David (Ewan McGregor) and his brother Gruff (Rhys Ifans) have brought their mother (Ellen Burstyn) to a furniture store in search of a dresser when she settles herself on an expensive green couch and refuses to leave. Her children are baffled, and David, in particular, becomes increasingly frantic as hours turn into days of her refusing to budge. He’s doing everything he can to both understand his mother’s insane decision to essentially live inside a furniture store and get her to reconsider while his own family unit cracks and crumbles around him.
The setting for all this turmoil is Oakbed’s Furniture — a shop full of showrooms designed to look like actual living rooms, kitchens, and bedrooms with a labyrinthine layout on par with IKEA’s (as the characters repeatedly mention). Only instead of sleek, Swedish design, Oakbed’s feels like the memory of a house you visited in a dream where the layout is full of impossibilities that you accept without question. It’s only when you wake that you realize everything was wrong.
And that’s a pretty good way to think about Mother, Couch as a whole.
The scenes are always familiar enough — sniping with siblings, trying to placate a parent, negotiating with a shopkeeper — but there’s always something just a little (or a lot, depending on the scene) off. Christopher Bear’s score, which manages to be both whimsical and ominous at once, suits the off-kilter feeling perfectly, using a blend of keyboard and marimba to drum out beats that instinctively get your heart racing, even if all that’s happening is David making a phone call in a parking lot.

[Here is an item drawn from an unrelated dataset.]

Source: Rummagene, which extracts columns of genes from supplementary tables. Genes are given as human symbols even where the study used another organism, and not in the table's order.

Genes (86): PARVB DPP4 CD59 VN1R5 PAK2 ASPM ILK PTK2 COG3 CALR SVIL AP2A2 STAT3 MYO6 EGFR PTPRA EPHB2 ALCAM LAMB1 MCAM TAB2 DNM2 L1CAM FLNA ARF4 AP2M1 ESYT1 ROCK2 EXOC4 UBR4 NELFE HMOX2 ABCG2 AGRN ATP6V0A1 PLEC SYNE2 RACK1 CD151 FAS RHOA LRP1 HIP1R UTP20 C1orf116 CDK5 ECE1 GNAI2 ESYT2 RTN3 CD44 TGM2 FLOT1 RAB21 MAGT1 TLN1 NSF TFRC IGF2R MAP1B SPTBN1 DSG2 MTDH KRT8 LAMP1 EPHA2 AAK1 RAB10 CSPG4 MRC2 ADAM9 PALLD NRP1 MYH9 VASP EPCAM STIM1 ARF1 CDCP1 VPS4A ICAM1 FLNB CD9 LIN7C LAMC1 SLC44A2
Column: SC-012-D1SC00814E-s001.xlsx-Combined-Protein2_GeneName

Paper: PMC8246274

Every moment screams Something is very wrong here!
And that’s because there is: this family isn’t being held together by blood thicker than water. It’s a collection of flimsy paper dolls stuck together with old tape and dried-out tack. Their bonds are breaking, some more subtly than others, with Burstyn’s matriarch at the center, which clearly cannot hold. She doesn’t even get another name in the script; she is simply “Mother,” and it’s a fact the character seems to know and deeply resent.
Burstyn does what she has always done best and approaches this stubborn, callous woman with empathy and understanding. She’s an angry woman who might love her children but also can’t separate them from their fathers and who they were to her: “The three of you are nothing but the result of men demanding my love,” she admits with a grimace.
It’s also a joy to see McGregor far from franchises and playing out a strange version of middle-aged confusion, grief, and fear. The only actor truly short-changed in the film is the wonderful Taylor Russell (Bones and All), who’s stuck playing a hybrid manic pixie dream girl and magical negro whose mere existence does a real disservice to the rest of the script. Russell deserved better, even if she still manages to bring something captivating to the role.
It’s hard to say if this is the fault of casting decisions, the script, or the source material, a Swedish book of the same name that has yet to be translated into English. But the film is hardly perfect, even aside from this blunder.
First-time director Niclas Larsson takes big swings, and it’s refreshing to see someone so unafraid to miss. Even when scenes falter and fail (and a few definitely do), the whole thing is magnetic to watch. Larsson seems to understand exactly how all these disparate pieces fit together, even if he’s not always successful in communicating that understanding. It’s one of those rare films that, even if it’s destined to be a little hated, still feels worth the watch.
Mother, Couch is currently playing in theaters.